▸ **Dataset records**
↓↓↓

26. L-arganine transport
   H+_p+1 [extracellular] + L-arginine [extracellular] <-> H+_p+1 [cytoplasm] + L-arginine [cytoplasm]
   Genes: YALI1_B21538g [YALI1B21538g] or YALI1_B25553g [YALI1B25553g] or YALI1_B25906g [YALI1B25906g] or YALI1_C13768g [YALI1C13768g] or YALI1_C24567g [YALI1C24567g] or COBRAProtein785 [YALI1E12893g] or YALI1_F26427g [YALI1F26427g] or YALI1_B25360g [YALI1B25360g] or YALI1_C00550g [YALI1C00550g]

27. L-asparagine transport
   H+_p+1 [extracellular] + L-asparagine [extracellular] <-> H+_p+1 [cytoplasm] + L-asparagine [cytoplasm]
   Genes: YALI1_B21538g [YALI1B21538g] or YALI1_B25553g [YALI1B25553g] or YALI1_B25906g [YALI1B25906g] or YALI1_C13768g [YALI1C13768g] or YALI1_C24567g [YALI1C24567g] or COBRAProtein785 [YALI1E12893g] or YALI1_F26427g [YALI1F26427g] or YALI1_C00550g [YALI1C00550g] or YALI1_D18890g [YALI1D18890g] or YALI1_E24567g [YALI1E24567g]

28. L-aspartate transport
   H+_p+1 [extracellular] + L-aspartate [extracellular] <-> H+_p+1 [cytoplasm] + L-aspartate [cytoplasm]
   Genes: YALI1_B21538g [YALI1B21538g] or YALI1_B25553g [YALI1B25553g] or YALI1_B25906g [YALI1B25906g] or YALI1_C13768g [YALI1C13768g] or YALI1_C24567g [YALI1C24567g] or COBRAProtein785 [YALI1E12893g] or YALI1_F26427g [YALI1F26427g]
   MetaNetX MNXR96106

29. L-cystine transport
   H+_p+1 [extracellular] + L-cysteine [extracellular] <-> H+_p+1 [cytoplasm] + L-cysteine [cytoplasm]
   Genes: YALI1_B21538g [YALI1B21538g] or YALI1_B25553g [YALI1B25553g] or YALI1_B25906g [YALI1B25906g] or YALI1_C13768g [YALI1C13768g] or YALI1_C24567g [YALI1C24567g] or COBRAProtein785 [YALI1E12893g] or YALI1_F26427g [YALI1F26427g] or YALI1_E24567g [YALI1E24567g] or YALI1_C00550g [YALI1C00550g] or YALI1_D18890g [YALI1D18890g]

30. L-glutamate transport
   H+_p+1 [extracellular] + L-glutamate [extracellular] <-> H+_p+1 [cytoplasm] + L-glutamate [cytoplasm]
   Genes: YALI1_C29920g [YALI1C29920g] or YALI1_B21538g [YALI1B21538g] or YALI1_B25553g [YALI1B25553g] or YALI1_B25906g [YALI1B25906g] or YALI1_C13768g [YALI1C13768g] or YALI1_C24567g [YALI1C24567g] or COBRAProtein785 [YALI1E12893g] or YALI1_F26427g [YALI1F26427g] or YALI1_C00550g [YALI1C00550g] or YALI1_D18890g [YALI1D18890g]
   Rhea 70955, 70956; MetaNetX MNXR100300

31. L-glutamine transport
   H+_p+1 [extracellular] + L-glutamine [extracellular] <-> H+_p+1 [cytoplasm] + L-glutamine [cytoplasm]
   Genes: YALI1_B21538g [YALI1B21538g] or YALI1_B25553g [YALI1B25553g] or YALI1_B25906g [YALI1B25906g] or YALI1_C13768g [YALI1C13768g] or YALI1_C24567g [YALI1C24567g] or COBRAProtein785 [YALI1E12893g] or YALI1_F26427g [YALI1F26427g]

32. L-histidine transport
   H+_p+1 [extracellular] + L-histidine [extracellular] <-> H+_p+1 [cytoplasm] + L-histidine [cytoplasm]
   Genes: YALI1_B21538g [YALI1B21538g] or YALI1_B25553g [YALI1B25553g] or YALI1_B25906g [YALI1B25906g] or YALI1_C13768g [YALI1C13768g] or YALI1_C24567g [YALI1C24567g] or COBRAProtein785 [YALI1E12893g] or YALI1_F26427g [YALI1F26427g]

33. L-isoleucine transport
   H+_p+1 [extracellular] + L-isoleucine [extracellular] <-> H+_p+1 [cytoplasm] + L-isoleucine [cytoplasm]
   Genes: YALI1_B21538g [YALI1B21538g] or YALI1_B25906g [YALI1B25906g] or YALI1_B25553g [YALI1B25553g] or YALI1_C13768g [YALI1C13768g] or YALI1_C24567g [YALI1C24567g] or COBRAProtein785 [YALI1E12893g] or YALI1_F26427g [YALI1F26427g]

34. L-leucine transport
   H+_p+1 [extracellular] + L-leucine [extracellular] <-> H+_p+1 [cytoplasm] + L-leucine [cytoplasm]
   Genes: YALI1_B21538g [YALI1B21538g] or YALI1_B25553g [YALI1B25553g] or YALI1_B25906g [YALI1B25906g] or YALI1_C13768g [YALI1C13768g] or YALI1_C24567g [YALI1C24567g] or COBRAProtein785 [YALI1E12893g] or YALI1_F26427g [YALI1F26427g]

35. L-lysine transport
   H+_p+1 [extracellular] + L-lysine [extracellular] <-> H+_p+1 [cytoplasm] + L-lysine [cytoplasm]
   Genes: YALI1_B12781g [YALI1B12781g] or YALI1_B25360g [YALI1B25360g] or YALI1_B21538g [YALI1B21538g] or YALI1_B25553g [YALI1B25553g] or YALI1_B25906g [YALI1B25906g] or YALI1_C13768g [YALI1C13768g] or YALI1_C24567g [YALI1C24567g] or COBRAProtein785 [YALI1E12893g] or YALI1_F26427g [YALI1F26427g]

36. L-methionine transport
   H+_p+1 [extracellular] + L-methionine [extracellular] <-> H+_p+1 [cytoplasm] + L-methionine [cytoplasm]
   Genes: YALI1_F33189g [YALI1F33189g] or YALI1_C00550g [YALI1C00550g] or COBRAProtein785 [YALI1E12893g] or YALI1_D19951g [YALI1D19951g] or YALI1_F10253g [YALI1F10253g] or YALI1_B21538g [YALI1B21538g] or YALI1_C10232g [YALI1C10232g] or YALI1_B12781g [YALI1B12781g] or YALI1_D11810g [YALI1D11810g] or YALI1_F02074g [YALI1F02074g] or YALI1_C24567g [YALI1C24567g] or YALI1_F26427g [YALI1F26427g] or YALI1_E24567g [YALI1E24567g] or YALI1_C13768g [YALI1C13768g] or YALI1_B25360g [YALI1B25360g] or YALI1_B26205g [YALI1B26205g] or YALI1_B25553g [YALI1B25553g] or YALI1_B25906g [YALI1B25906g] or YALI1_D18890g [YALI1D18890g]

37. L-phenylalanine transport
   H+_p+1 [extracellular] + L-phenylalanine [extracellular] <-> H+_p+1 [cytoplasm] + L-phenylalanine [cytoplasm]
   Genes: YALI1_B21538g [YALI1B21538g] or YALI1_B25906g [YALI1B25906g] or YALI1_B25553g [YALI1B25553g] or YALI1_C13768g [YALI1C13768g] or YALI1_C24567g [YALI1C24567g] or COBRAProtein785 [YALI1E12893g] or YALI1_F26427g [YALI1F26427g]

38. L-proline transport
   H+_p+1 [extracellular] + L-proline [extracellular] <-> H+_p+1 [cytoplasm] + L-proline [cytoplasm]
   Genes: YALI1_B21538g [YALI1B21538g] or YALI1_B25553g [YALI1B25553g] or YALI1_B25906g [YALI1B25906g] or YALI1_C13768g [YALI1C13768g] or YALI1_C24567g [YALI1C24567g] or COBRAProtein785 [YALI1E12893g] or YALI1_F26427g [YALI1F26427g] or YALI1_B12781g [YALI1B12781g] or YALI1_D18890g [YALI1D18890g]
   Rhea 28963, 28964; MetaNetX MNXR146138

39. L-serine transport
   H+_p+1 [extracellular] + L-serine [extracellular] <-> H+_p+1 [cytoplasm] + L-serine [cytoplasm]
   Genes: YALI1_B21538g [YALI1B21538g] or YALI1_B25553g [YALI1B25553g] or YALI1_B25906g [YALI1B25906g] or YALI1_C13768g [YALI1C13768g] or YALI1_C24567g [YALI1C24567g] or COBRAProtein785 [YALI1E12893g] or YALI1_F26427g [YALI1F26427g] or YALI1_E24567g [YALI1E24567g] or YALI1_C00550g [YALI1C00550g] or YALI1_D18890g [YALI1D18890g]

40. L-threonine transport
   H+_p+1 [extracellular] + L-threonine [extracellular] <-> H+_p+1 [cytoplasm] + L-threonine [cytoplasm]
   Genes: YALI1_B21538g [YALI1B21538g] or YALI1_B25906g [YALI1B25906g] or YALI1_B25553g [YALI1B25553g] or YALI1_C13768g [YALI1C13768g] or YALI1_C24567g [YALI1C24567g] or COBRAProtein785 [YALI1E12893g] or YALI1_F26427g [YALI1F26427g]

41. L-tryptophan transport
   H+_p+1 [extracellular] + L-tryptophan [extracellular] <-> H+_p+1 [cytoplasm] + L-tryptophan [cytoplasm]
   Genes: YALI1_B21538g [YALI1B21538g] or YALI1_B25553g [YALI1B25553g] or YALI1_B25906g [YALI1B25906g] or YALI1_C13768g [YALI1C13768g] or YALI1_C24567g [YALI1C24567g] or COBRAProtein785 [YALI1E12893g] or YALI1_F26427g [YALI1F26427g]
   Rhea 70947, 70948; MetaNetX MNXR146605

42. L-tyrosine transport
   H+_p+1 [extracellular] + L-tyrosine [extracellular] <-> H+_p+1 [cytoplasm] + L-tyrosine [cytoplasm]
   Genes: YALI1_B21538g [YALI1B21538g] or YALI1_B25553g [YALI1B25553g] or YALI1_B25906g [YALI1B25906g] or YALI1_C13768g [YALI1C13768g] or YALI1_C24567g [YALI1C24567g] or COBRAProtein785 [YALI1E12893g] or YALI1_F26427g [YALI1F26427g]
   Rhea 68572, 68573; MetaNetX MNXR105002

43. L-valine transport
   H+_p+1 [extracellular] + L-valine [extracellular] <-> H+_p+1 [cytoplasm] + L-valine [cytoplasm]
   Genes: YALI1_B21538g [YALI1B21538g] or YALI1_B25906g [YALI1B25906g] or YALI1_B25553g [YALI1B25553g] or YALI1_C13768g [YALI1C13768g] or YALI1_C24567g [YALI1C24567g] or COBRAProtein785 [YALI1E12893g] or YALI1_F26427g [YALI1F26427g]

44. orntithine transport
   H+_p+1 [extracellular] + ornithine [extracellular] <-> H+_p+1 [cytoplasm] + ornithine [cytoplasm]
   Genes: YALI1_B21538g [YALI1B21538g] or YALI1_B25553g [YALI1B25553g] or YALI1_B25906g [YALI1B25906g] or YALI1_C13768g [YALI1C13768g] or YALI1_C24567g [YALI1C24567g] or COBRAProtein785 [YALI1E12893g] or YALI1_F26427g [YALI1F26427g] or YALI1_B25360g [YALI1B25360g] or YALI1_C00550g [YALI1C00550g]
   MetaNetX MNXR102224

45. pantothenate transport
   H+_p+1 [extracellular] + (R)-pantothenate [extracellular] <-> H+_p+1 [cytoplasm] + (R)-pantothenate [cytoplasm]
   Genes: YALI1_F10122g [YALI1F10122g]
   MetaNetX MNXR103053

46. phosphate transport
   phosphate [extracellular] + H+_p+1 [extracellular] <-> H+_p+1 [cytoplasm] + phosphate [cytoplasm]
   Genes: COBRAProtein822 [YALI1E28300g] or YALI1_E36540g [YALI1E36540g] or YALI1_D10768g [YALI1D10768g] or COBRAProtein820 [YALI1A15132g] or COBRAProtein821 [YALI1A22275g]

47. potassium transport
   H+_p+1 [extracellular] + potassium_K.H [extracellular] <-> H+_p+1 [cytoplasm] + potassium_K.H [cytoplasm]
   Genes: YALI1_B23153g [YALI1B23153g]
   MetaNetX MNXR02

↑↑↑

▸ **Task details**
From the records above, return each line where "aspartate" occurs.

▸ **Response**
28. L-aspartate transport
   H+_p+1 [extracellular] + L-aspartate [extracellular] <-> H+_p+1 [cytoplasm] + L-aspartate [cytoplasm]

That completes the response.